La palabra feitizo no está aquí por casualidad, no señor. Se coló volando en escoba, aparcó con descaro en mi teclado y me dijo insolente: «¡escribe sobre mí, escribe!».
Yo siempre pensé que la literatura tenía algo de magia, pero no de esa magia de magos con capa brillante y humo sospechoso, sino de la magia humilde, la de las pequeñas transformaciones, la de las aldeas, la de los lugares con encanto por sí solos… como cuando metes un calcetín gris en la lavadora y sale rosa sin que nadie lo haya autorizado.
Un feitizo no cambia el mundo, pero puede cambiarte un día entero. Puede convertir un dolor en un dolorcito manejable, como cuando te das un golpe en el dedo meñique y sobrevives. Puede hacer que un recuerdo deje de pinchar o que una emoción se encienda como una bombilla LED de bajo consumo. Yo busco eso: no grandes revelaciones tipo «¡he descubierto el sentido de la vida!», sino pequeñas claridades, como encontrar por fin las llaves que llevabas en la mano.

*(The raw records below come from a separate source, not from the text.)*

A KEGG organism pathway
Organism: Streptococcus sp. VT 162 (Prokaryotes > Bacteria > Bacilli > Streptococcus)

[Reaction sequence 1]
Step 1: alpha-D-Glucose => alpha-D-Glucose 6-phosphate. ATP + alpha-D-Glucose <=> ADP + alpha-D-Glucose 6-phosphate (R01786, EC 2.7.1.2). Catalysed by glucokinase: V470_03130.
Step 2: alpha-D-Glucose 6-phosphate <=> D-Fructose 6-phosphate (R13199, EC 5.3.1.9). Catalysed by glucose-6-phosphate isomerase: pgi (V470_00705).
Step 3: D-Fructose 6-phosphate => D-Fructose 1,6-bisphosphate. ATP + D-Fructose 6-phosphate <=> ADP + D-Fructose 1,6-bisphosphate (R00756, EC 2.7.1.11). Catalysed by 6-phosphofructokinase 1: V470_05360.
Step 4: D-Fructose 1,6-bisphosphate <=> Glycerone phosphate + D-Glyceraldehyde 3-phosphate (R01068, EC 4.1.2.13). Catalysed by fructose-bisphosphate aldolase, class II: V470_06985.
Step 5: Glycerone phosphate <=> D-Glyceraldehyde 3-phosphate. D-Glyceraldehyde 3-phosphate <=> Glycerone phosphate (R01015, EC 5.3.1.1). Catalysed by triosephosphate isomerase (TIM): V470_07095.
Step 6: D-Glyceraldehyde 3-phosphate <=> 3-Phospho-D-glyceroyl phosphate. D-Glyceraldehyde 3-phosphate + Orthophosphate + NAD+ <=> 3-Phospho-D-glyceroyl phosphate + NADH + H+ (R01061, EC 1.2.1.12). Catalysed by glyceraldehyde 3-phosphate dehydrogenase (phosphorylating): V470_00925.
Step 7: 3-Phospho-D-glyceroyl phosphate <=> 3-Phospho-D-glycerate. ATP + 3-Phospho-D-glycerate <=> ADP + 3-Phospho-D-glyceroyl phosphate (R01512, EC 2.7.2.3). Catalysed by phosphoglycerate kinase: V470_01630.
Step 8: 3-Phospho-D-glycerate <=> 2-Phospho-D-glycerate. 2-Phospho-D-glycerate <=> 3-Phospho-D-glycerate (R01518, EC 5.4.2.11). Catalysed by 2,3-bisphosphoglycerate-dependent phosphoglycerate mutase: V470_02680, V470_06975.
Step 9: 2-Phospho-D-glycerate <=> Phosphoenolpyruvate. 2-Phospho-D-glycerate <=> Phosphoenolpyruvate + H2O (R00658, EC 4.2.1.11). Catalysed by enolase 1/2/3: V470_04475.
Step 10: Phosphoenolpyruvate => Pyruvate. ATP + Pyruvate <=> ADP + Phosphoenolpyruvate (R00200, EC 2.7.1.40). Catalysed by pyruvate kinase: V470_05355.

[Reaction sequence 2]
Step 1: beta-D-Glucose 6-phosphate => D-Glucono-1,5-lactone 6-phosphate. beta-D-Glucose 6-phosphate + NADP+ <=> D-Glucono-1,5-lactone 6-phosphate + NADPH + H+ (R02736, EC 1.1.1.363, 1.1.1.49). Catalysed by glucose-6-phosphate 1-dehydrogenase: V470_04185. Alternatively: beta-D-Glucose 6-phosphate + NAD+ <=> D-Glucono-1,5-lactone 6-phosphate + NADH + H+ (R10907, EC 1.1.1.363). Catalysed by glucose-6-phosphate 1-dehydrogenase: V470_04185.
Step 2: D-Glucono-1,5-lactone 6-phosphate => 6-Phospho-D-gluconate. D-Glucono-1,5-lactone 6-phosphate + H2O <=> 6-Phospho-D-gluconate (R02035, EC 3.1.1.31). Catalysed by 6-phosphogluconolactonase: V470_05225.
Step 3: 6-Phospho-D-gluconate => D-Ribulose 5-phosphate. 6-Phospho-D-gluconate + NADP+ <=> D-Ribulose 5-phosphate + CO2 + NADPH + H+ (R01528, EC 1.1.1.44). Catalysed by 6-phosphogluconate dehydrogenase: V470_08010. Alternatively: 6-Phospho-D-gluconate + NAD+ <=> D-Ribulose 5-phosphate + CO2 + NADH + H+ (R10221, EC 1.1.1.343). Catalysed by 6-phosphogluconate dehydrogenase: V470_08010.

[Reaction sequence 3]
Step 1: L-Serine => O-Acetyl-L-serine. L-Serine + Acetyl-CoA <=> O-Acetyl-L-serine + CoA (R00586, EC 2.3.1.30). Catalysed by serine O-acetyltransferase: V470_07400.
Step 2: O-Acetyl-L-serine + Hydrogen sulfide => L-Cysteine. O-Acetyl-L-serine + Hydrogen sulfide <=> L-Cysteine + Acetate (R00897, EC 2.5.1.47). Catalysed by cysteine synthase: V470_09685.

[Reaction sequence 4]
Step 1: Acetyl-CoA <=> Acetyl phosphate. Acetyl-CoA + Orthophosphate <=> CoA + Acetyl phosphate (R00230, EC 2.3.1.8). Catalysed by phosphate acetyltransferase: eutD (V470_04355).
Step 2: Acetyl phosphate <=> Acetate. ATP + Acetate <=> ADP + Acetyl phosphate (R00315, EC 2.7.2.1). Catalysed by acetate kinase: V470_00875.

[Reaction sequence 5]
Step 1: beta-D-Glucose 6-phosphate => D-Glucono-1,5-lactone 6-phosphate. Reaction R02736 (V470_04185), as in step 1 of reaction sequence 2. Alternatively: Reaction R10907 (V470_04185), as in step 1 of reaction sequence 2.
Step 2: D-Glucono-1,5-lactone 6-phosphate => 6-Phospho-D-gluconate. Reaction R02035 (V470_05225), as in step 2 of reaction sequence 2.
Step 3: 6-Phospho-D-gluconate => D-Ribulose 5-phosphate. Reaction R01528 (V470_08010), as in step 3 of reaction sequence 2. Alternatively: Reaction R10221 (V470_08010), as in step 3 of reaction sequence 2.
Step 4: D-Ribulose 5-phosphate <=> D-Xylulose 5-phosphate (R01529, EC 5.1.3.1). Catalysed by ribulose-phosphate 3-epimerase: V470_01145.
Step 5: From the product of step 3: D-Ribulose 5-phosphate <=> D-Ribose 5-phosphate. D-Ribose 5-phosphate <=> D-Ribulose 5-phosphate (R01056, EC 5.3.1.6). Catalysed by ribose 5-phosphate isomerase A: V470_05570.
Step 6: D-Ribose 5-phosphate + D-Xylulose 5-phosphate <=> Sedoheptulose 7-phosphate + D-Glyceraldehyde 3-phosphate. Sedoheptulose 7-phosphate + D-Glyceraldehyde 3-phosphate <=> D-Ribose 5-phosphate + D-Xylulose 5-phosphate (R01641, EC 2.2.1.1). Catalysed by transketolase: V470_00900.
Step 7: Sedoheptulose 7-phosphate + D-Glyceraldehyde 3-phosphate <=> D-Erythrose 4-phosphate + D-Fructose 6-phosphate. Reaction R08575. No gene of this genome is placed on this step.
Step 8: D-Erythrose 4-phosphate + D-Xylulose 5-phosphate <=> D-Fructose 6-phosphate + D-Glyceraldehyde 3-phosphate. D-Fructose 6-phosphate + D-Glyceraldehyde 3-phosphate <=> D-Erythrose 4-phosphate + D-Xylulose 5-phosphate (R01067, EC 2.2.1.1). Catalysed by transketolase: V470_00900.
Step 9: D-Fructose 6-phosphate <=> alpha-D-Glucose 6-phosphate. Reaction R13199 (pgi), as in step 2 of reaction sequence 1.
Step 10: alpha-D-Glucose 6-phosphate <=> beta-D-Glucose 6-phosphate (R02739, EC 5.3.1.9). Catalysed by glucose-6-phosphate isomerase: pgi.

[Further reactions]
- Acetyl-CoA => Malonyl-CoA. ATP + Acetyl-CoA + HCO3- <=> ADP + Orthophosphate + Malonyl-CoA (R00742, EC 6.4.1.2). Catalysed by acetyl-CoA carboxylase, biotin carboxylase subunit: V470_07830; acetyl-CoA carboxylase carboxyl transferase subunit alpha: V470_07820; acetyl-CoA carboxylase carboxyl transferase subunit beta: V470_07825; acetyl-CoA carboxylase biotin carboxyl carrier protein: V470_07840.
- Acetoacetyl-CoA <=> Acetyl-CoA. 2 Acetyl-CoA <=> CoA + Acetoacetyl-CoA (R00238, EC 2.3.1.9). Catalysed by acetyl-CoA C-acetyltransferase: V470_09655.
- Phosphoenolpyruvate => Oxaloacetate. Orthophosphate + Oxaloacetate <=> H2O + Phosphoenolpyruvate + CO2 (R00345, EC 4.1.1.31). Catalysed by phosphoenolpyruvate carboxylase: V470_05445.
- D-Erythrose 4-phosphate + Glycerone phosphate => Sedoheptulose 1,7-bisphosphate. Sedoheptulose 1,7-bisphosphate <=> Glycerone phosphate + D-Erythrose 4-phosphate (R01829, EC 4.1.2.13). Catalysed by fructose-bisphosphate aldolase, class II: V470_06985.
- Glycine => L-Serine. 5,10-Methylenetetrahydrofolate + Glycine + H2O <=> Tetrahydrofolate + L-Serine (R00945, EC 2.1.2.1). Catalysed by glycine hydroxymethyltransferase: glyA (V470_04875).
- Glycine => Ammonia. Glycine + Tetrahydrofolate + NAD+ <=> 5,10-Methylenetetrahydrofolate + Ammonia + CO2 + NADH + H+ (R01221, EC 1.4.1.27). Catalysed by dihydrolipoyl dehydrogenase: V470_04575.
- Formate + Tetrahydrofolate => 10-Formyltetrahydrofolate. Tetrahydrofolate + Formate + ATP <=> ADP + Orthophosphate + 10-Formyltetrahydrofolate (R00943, EC 6.3.4.3). Catalysed by formate--tetrahydrofolate ligase: V470_04285.
- 10-Formyltetrahydrofolate => 5,10-Methenyltetrahydrofolate. 5,10-Methenyltetrahydrofolate + H2O <=> 10-Formyltetrahydrofolate + H+ (R01655, EC 3.5.4.9). Catalysed by methylenetetrahydrofolate dehydrogenase (NADP+) / methenyltetrahydrofolate cyclohydrolase: V470_06550.
- 5,10-Methenyltetrahydrofolate => 5,10-Methylenetetrahydrofolate. 5,10-Methylenetetrahydrofolate + NADP+ <=> 5,10-Methenyltetrahydrofolate + NADPH (R01220, EC 1.5.1.5). Catalysed by methylenetetrahydrofolate dehydrogenase (NADP+) / methenyltetrahydrofolate cyclohydrolase: V470_06550.
- 5,10-Methylenetetrahydrofolate => 5-Methyltetrahydrofolate. 5-Methyltetrahydrofolate + NAD+ <=> 5,10-Methylenetetrahydrofolate + NADH + H+ (R07168, EC 1.5.1.54). Catalysed by methylenetetrahydrofolate reductase (NADH): V470_07410.
- Dihydrolipoylprotein => Lipoylprotein. Dihydrolipoylprotein + NAD+ <=> Lipoylprotein + NADH + H+ (R03815, EC 1.8.1.4). Catalysed by dihydrolipoyl dehydrogenase: V470_04575.
- O-Phospho-L-serine => L-Serine. O-Phospho-L-serine + H2O <=> L-Serine + Orthophosphate (R00582, EC 3.1.3.3). Catalysed by phosphoserine phosphatase: V470_04460.
- D-Ribose 5-phosphate <=> 5-Phospho-alpha-D-ribose 1-diphosphate. ATP + D-Ribose 5-phosphate <=> AMP + 5-Phospho-alpha-D-ribose 1-diphosphate (R01049, EC 2.7.6.1). Catalysed by ribose-phosphate pyrophosphokinase: V470_00155, V470_04330.
- Pyruvate => Acetyl-CoA. Pyruvate + CoA + NAD+ <=> Acetyl-CoA + CO2 + NADH + H+ (R00209, EC 1.2.1.104). Catalysed by pyruvate dehydrogenase E1 component subunit alpha: V470_04560; pyruvate dehydrogenase E1 component subunit beta: V470_04565; dihydrolipoyl dehydrogenase: V470_04575; pyruvate dehydrogenase E2 component (dihydrolipoyllysine-residue acetyltransferase): V470_04570.
- D-Glyceraldehyde 3-phosphate => 3-Phospho-D-glycerate. D-Glyceraldehyde 3-phosphate + NADP+ + H2O <=> 3-Phospho-D-glycerate + NADPH + H+ (R01058, EC 1.2.1.9). Catalysed by glyceraldehyde-3-phosphate dehydrogenase (NADP+): V470_04430.
- 2-Oxoglutarate => Succinyl-CoA. 2-Oxoglutarate + CoA + NAD+ <=> Succinyl-CoA + CO2 + NADH + H+ (R08549, EC 1.2.1.105). Catalysed by dihydrolipoyl dehydrogenase: V470_04575.
- alpha-D-Glucose 6-phosphate <=> beta-D-Fructose 6-phosphate (R02740, EC 5.3.1.9). Catalysed by glucose-6-phosphate isomerase: pgi.
- L-Serine => Ammonia + Pyruvate. L-Serine <=> Pyruvate + Ammonia (R00220, EC 4.3.1.17, 4.3.1.19). Catalysed by L-serine dehydratase: V470_09340, V470_09345; threonine dehydratase: V470_08255.

This pathway is Carbon metabolism - Streptococcus sp. VT 162.
KEGG pathway stv01200
Class: Pathway map

Carbon metabolism is the most basic aspect of life. This map presents an overall view of central carbon metabolism, where the number of carbons is shown for each compound denoted by a circle, excluding a cofactor (CoA, CoM, THF, or THMPT) that is replaced by an asterisk. The map contains carbon utilization pathways of glycolysis (map00010), pentose phosphate pathway (map00030), and citrate cycle (map00020), and six known carbon fixation pathways (map00710 and map00720) as well as some pathways of methane metabolism (map00680). The six carbon fixation pathways are: (1) reductive pentose phosphate cycle (Calvin cycle) in plants and cyanobacteria that perform oxygenic photosynthesis, (2) reductive citrate cycle in photosynthetic green sulfur bacteria and some chemolithoautotrophs, (3) 3-hydroxypropionate bi-cycle in photosynthetic green nonsulfur bacteria, two variants of 4-hydroxybutyrate pathways in Crenarchaeota called (4) hydroxypropionate-hydroxybutyrate cycle and (5) dicarboxylate-hydroxybutyrate cycle, and (6) reductive acetyl-CoA pathway in methanogenic bacteria.

[Modules complete in this genome]
- Cysteine biosynthesis, serine => cysteine (M00021)
- Glycolysis, core module involving three-carbon compounds (M00002)
- PRPP biosynthesis, ribose-5P => PRPP (M00005)
- Pentose phosphate pathway, oxidative phase, glucose-6P => ribulose-5P (M00006)
- Glycolysis (Embden-Meyerhof pathway), glucose => pyruvate (M00001)
- Phosphate acetyltransferase-acetate kinase pathway, acetyl-CoA => acetate (M00579)
- Pyruvate oxidation, pyruvate => acetyl-CoA (M00307)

El feitizo que yo conozco habla y cura el amor, sí, pero no del amor perfecto de las películas donde nadie suda, nadie ronca y todo el mundo tiene pestañas kilométricas. Habla del amor que duele, del que llega tarde, del que se pierde por el camino porque se entretuvo mirando escaparates, del que se recuerda más de lo que se vive… ese amor que te deja el corazón como un acordeón después de una verbena.
El feitizo también habla de la soledad, pero no como castigo, sino como territorio propio, como un piso pequeño, pero acogedor donde puedes andar en calcetines y nadie te juzga. A veces estoy mejor ahí que en cualquier compañía, sobre todo si la compañía mastica fuerte.
Y, por supuesto, mi feitizo habla de la tierra, de Galicia, que siempre está de telón de fondo, de protagonista o de invitada sorpresa. Galicia es un sentimiento más, un feitizo más, una presencia que me acompaña incluso cuando no la nombro… como el olor a pulpo que se te queda en la ropa después de una buena «jartá», como dice una amiga sevillana cada vez que la llevo a O Sendeiro de Santiago de Compostela, donde sirven un laminado á feira incomparable. Pero no te olvides del queixo de San Simón á plancha, remata siempre.